"So—that is what they are saying, is it?" she cried at last. Her first fear was over; but anger had succeeded to it, and she rose now from her seat with arms akimbo and flashing eyes. She was not a woman to offend lightly.
"So they have fastened that lie upon Elizabeth, have they!—it's a shame for them, so it is! And you, Salvé, can soil your lips with it? Let me just tell you, then, for your pains, that the Becks' house is as respectable a one as any in Arendal; and it isn't you, and such as you, that can take its character away. Never fear but Elizabeth shall hear every word of your precious story—ay, and the captain, and the lieutenant, and Madam Beck, too; and you'll be hunted from the Juno like a dripping cur. So you thought that Elizabeth was to be beholden to the lieutenant for a character—?"
"Dear mother Kirstine!" Salvé cried, interrupting her in the full torrent of her indignation, "I didn't think about it—I couldn't think. Only, I heard Anders of the Crag down on the slip this morning say it all so confidently.
"Anders of the Crag? So it was from him you heard it?—the pitiful, wheedling rascal! That is his gratitude, I suppose, for my being with his wife last week!—I shall know where to find him. But the receiver in the like is no better than the stealer," she resumed, indignantly; "and I'd have you know, it was just Beck's own daughter who came here and offered Elizabeth a respectable place in a respectable house, and it was to me she talked, my lad," pointing self-consciously with quivering forefinger at her own bosom; "so Elizabeth has not begged herself in there at all. You didn't need to desert your watch to bring such tales here; and Elizabeth shall hear of it—that she shall," she repeated, excitedly, striking one hand into the other with a loud smack—"she shall hear what fine faith you have in her."

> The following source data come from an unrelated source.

Heme biosynthesis, plants and bacteria, glutamate => heme (module M00121, partly present):
1. L-Glutamate <=> L-Glutamyl-tRNA(Glu). tRNA(Glu) + L-Glutamate + ATP <=> L-Glutamyl-tRNA(Glu) + Diphosphate + AMP (R05578, EC 6.1.1.24). Catalysed by nondiscriminating glutamyl-tRNA synthetase: UB51_19685.
2. L-Glutamyl-tRNA(Glu) <=> (S)-4-Amino-5-oxopentanoate. Reaction R04109 (UB51_02185), as in step 1 of module M00926.
3. (S)-4-Amino-5-oxopentanoate <=> 5-Aminolevulinate. Reaction R02272 (UB51_02215, UB51_25935), as in step 2 of module M00926.
4. 5-Aminolevulinate <=> Porphobilinogen. Reaction R00036 (UB51_02210), as in step 3 of module M00926.
5. Porphobilinogen <=> Hydroxymethylbilane. Reaction R00084 (UB51_02200), as in step 4 of module M00926.
6. Hydroxymethylbilane <=> Uroporphyrinogen III. Reaction R03165 (UB51_20595, UB51_02205), as in step 5 of module M00926.
7. Uroporphyrinogen III <=> Coproporphyrinogen III. Reaction R03197 (UB51_14415), as in step 6 of module M00926.
8. Coproporphyrinogen III <=> Protoporphyrinogen IX. Coproporphyrinogen III + 2 S-Adenosyl-L-methionine <=> Protoporphyrinogen IX + 2 CO2 + 2 L-Methionine + 2 5'-Deoxyadenosine (R06895, EC 1.3.98.3). Catalysed by oxygen-independent coproporphyrinogen III oxidase: UB51_17190.
9. Protoporphyrinogen IX <=> Protoporphyrin. Protoporphyrinogen IX + 3 Oxygen <=> Protoporphyrin + 3 Hydrogen peroxide (R03222, EC 1.3.3.4). Catalysed by protoporphyrinogen/coproporphyrinogen III oxidase: UB51_08010, UB51_14405.
10. Protoporphyrin <=> Heme. Protoporphyrin + Fe2+ <=> Heme + 2 H+ (R00310, EC 4.98.1.1). Catalysed by protoporphyrin/coproporphyrin ferrochelatase: UB51_14410.

Cobalamin biosynthesis, cobyrinate a,c-diamide => cobalamin (module M00122, partly present):
1. Cob(II)yrinate a,c diamide <=> Adenosyl cobyrinate a,c diamide. 2 ATP + 2 Cob(II)yrinate a,c diamide + [Reduced NADPH---hemoprotein reductase] <=> 2 Triphosphate + 2 Adenosyl cobyrinate a,c diamide + [Oxidized NADPH---hemoprotein reductase] (R12184, EC 2.5.1.17). Catalysed by cob(I)alamin adenosyltransferase: UB51_15630.
2. Adenosyl cobyrinate a,c diamide <=> Adenosyl cobyrinate hexaamide. Adenosyl cobyrinate a,c diamide + 4 L-Glutamine + 4 ATP + 4 H2O <=> Adenosyl cobyrinate hexaamide + 4 L-Glutamate + 4 Orthophosphate + 4 ADP (R05225, EC 6.3.5.10). Catalysed by adenosylcobyric acid synthase: UB51_16055.
3. Adenosyl cobyrinate hexaamide <=> Adenosyl cobinamide. ATP + Adenosyl cobyrinate hexaamide + (R)-1-Aminopropan-2-ol <=> ADP + Orthophosphate + Adenosyl cobinamide (R07302, EC 6.3.1.10). Catalysed by adenosylcobinamide-phosphate synthase: UB51_16100.
4. Adenosyl cobinamide <=> Adenosyl cobinamide phosphate. Adenosyl cobinamide + ATP <=> Adenosyl cobinamide phosphate + ADP (R05221, EC 2.7.1.156). Catalysed by adenosylcobinamide kinase / adenosylcobinamide-phosphate guanylyltransferase: UB51_16065. Alternatively: Adenosyl cobinamide + GTP <=> Adenosyl cobinamide phosphate + GDP (R06558, EC 2.7.1.156). Catalysed by adenosylcobinamide kinase / adenosylcobinamide-phosphate guanylyltransferase: UB51_16065.
- Alternative to steps 3-4: Adenosyl cobyrinate hexaamide <=> Adenosyl cobinamide phosphate. Adenosyl cobyrinate hexaamide + D-1-Aminopropan-2-ol O-phosphate + ATP <=> Adenosyl cobinamide phosphate + ADP + Orthophosphate (R06529, EC 6.3.1.10). Catalysed by adenosylcobinamide-phosphate synthase: UB51_16100.
5. Adenosyl cobinamide phosphate <=> Adenosine-GDP-cobinamide. Adenosyl cobinamide phosphate + GTP <=> Adenosine-GDP-cobinamide + Diphosphate (R05222, EC 2.7.7.62). Catalysed by adenosylcobinamide kinase / adenosylcobinamide-phosphate guanylyltransferase: UB51_16065.
6. New starting compound: Dimethylbenzimidazole <=> N1-(5-Phospho-alpha-D-ribosyl)-5,6-dimethylbenzimidazole. Nicotinate D-ribonucleotide + Dimethylbenzimidazole <=> Nicotinate + N1-(5-Phospho-alpha-D-ribosyl)-5,6-dimethylbenzimidazole + H+ (R04148, EC 2.4.2.21). Catalysed by nicotinate-nucleotide--dimethylbenzimidazole phosphoribosyltransferase: UB51_16070.
7. N1-(5-Phospho-alpha-D-ribosyl)-5,6-dimethylbenzimidazole <=> alpha-Ribazole. Reaction R04594. No gene of this genome is placed on this step.
8. Adenosine-GDP-cobinamide + alpha-Ribazole <=> Cobamide coenzyme. Cobamide coenzyme + GMP <=> Adenosine-GDP-cobinamide + alpha-Ribazole (R05223, EC 2.7.8.26). Catalysed by adenosylcobinamide-GDP ribazoletransferase: UB51_16060.

Pimeloyl-ACP biosynthesis, BioC-BioH pathway, malonyl-ACP => pimeloyl-ACP (module M00572, partly present):
1. Malonyl-[acyl-carrier protein] <=> Malonyl-[acp] methyl ester. S-Adenosyl-L-methionine + Malonyl-[acyl-carrier protein] <=> S-Adenosyl-L-homocysteine + Malonyl-[acp] methyl ester (R09543, EC 2.1.1.197). Catalysed by malonyl-CoA O-methyltransferase: UB51_10025.
2. Malonyl-[acp] methyl ester <=> 3-Ketoglutaryl-[acp] methyl ester. Malonyl-[acp] methyl ester + Malonyl-[acyl-carrier protein] <=> 3-Ketoglutaryl-[acp] methyl ester + CO2 + Acyl-carrier protein (R10115, EC 2.3.1.179). Catalysed by 3-oxoacyl-[acyl-carrier-protein] synthase II: UB51_13215, UB51_25600.
3. 3-Ketoglutaryl-[acp] methyl ester <=> 3-Hydroxyglutaryl-[acp] methyl ester. 3-Ketoglutaryl-[acp] methyl ester + NADPH + H+ <=> 3-Hydroxyglutaryl-[acp] methyl ester + NADP+ (R10116, EC 1.1.1.100). Catalysed by 3-oxoacyl-[acyl-carrier protein] reductase: fabG, UB51_10285, UB51_11375, UB51_12290, UB51_13225, UB51_19020.
4. 3-Hydroxyglutaryl-[acp] methyl ester <=> Enoylglutaryl-[acp] methyl ester. 3-Hydroxyglutaryl-[acp] methyl ester <=> Enoylglutaryl-[acp] methyl ester + H2O (R10117, EC 4.2.1.59). Catalysed by 3-hydroxyacyl-[acyl-carrier-protein] dehydratase: UB51_20245.
5. Enoylglutaryl-[acp] methyl ester <=> Glutaryl-[acp] methyl ester. Reaction R10118. No gene of this genome is placed on this step.
6. Glutaryl-[acp] methyl ester <=> 3-Ketopimeloyl-[acp] methyl ester. Glutaryl-[acp] methyl ester + Malonyl-[acyl-carrier protein] <=> 3-Ketopimeloyl-[acp] methyl ester + CO2 + Acyl-carrier protein (R10119, EC 2.3.1.179). Catalysed by 3-oxoacyl-[acyl-carrier-protein] synthase II: UB51_13215, UB51_25600.
7. 3-Ketopimeloyl-[acp] methyl ester <=> 3-Hydroxypimeloyl-[acp] methyl ester. 3-Ketopimeloyl-[acp] methyl ester + NADPH + H+ <=> 3-Hydroxypimeloyl-[acp] methyl ester + NADP+ (R10120, EC 1.1.1.100). Catalysed by 3-oxoacyl-[acyl-carrier protein] reductase: fabG, UB51_10285, UB51_11375, UB51_12290, UB51_13225, UB51_19020.
8. 3-Hydroxypimeloyl-[acp] methyl ester <=> Enoylpimeloyl-[acp] methyl ester. 3-Hydroxypimeloyl-[acp] methyl ester <=> Enoylpimeloyl-[acp] methyl ester + H2O (R10121, EC 4.2.1.59). Catalysed by 3-hydroxyacyl-[acyl-carrier-protein] dehydratase: UB51_20245.
9. Enoylpimeloyl-[acp] methyl ester <=> Pimeloyl-[acyl-carrier protein] methyl ester. Reaction R10122. No gene of this genome is placed on this step.
10. Pimeloyl-[acyl-carrier protein] methyl ester <=> Pimeloyl-[acyl-carrier protein]. Pimeloyl-[acyl-carrier protein] methyl ester + H2O <=> Pimeloyl-[acyl-carrier protein] + Methanol (R09725, EC 3.1.1.85). Catalysed by pimeloyl-[acyl-carrier protein] methyl ester esterase: UB51_10020.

"Dear mother Kirstine! I didn't mean any harm," he said, entreatingly, feeling as if a weight had been taken off his heart—"only please don't tell Elizabeth."
"You may depend upon it I will."
"Mother Kirstine!" he said, in a low voice, and looking down, "I brought a dress with me for her that I had bought in Boston. And then I heard all this, and I couldn't contain myself." He said nothing about the rings.
"So!" rejoined the old woman after a pause, during which she had examined him through her half-closed eyes, and in a somewhat milder tone; "so you brought a dress for her! and at the same time you come running up here in the middle of the night to tell me that she has become a common baggage for the lieutenant,"—and her anger rose again.
"But, Mother Kirstine, I don't believe a word of it."
"It wasn't to tell me that, I suppose, you came up here in such haste, my lad."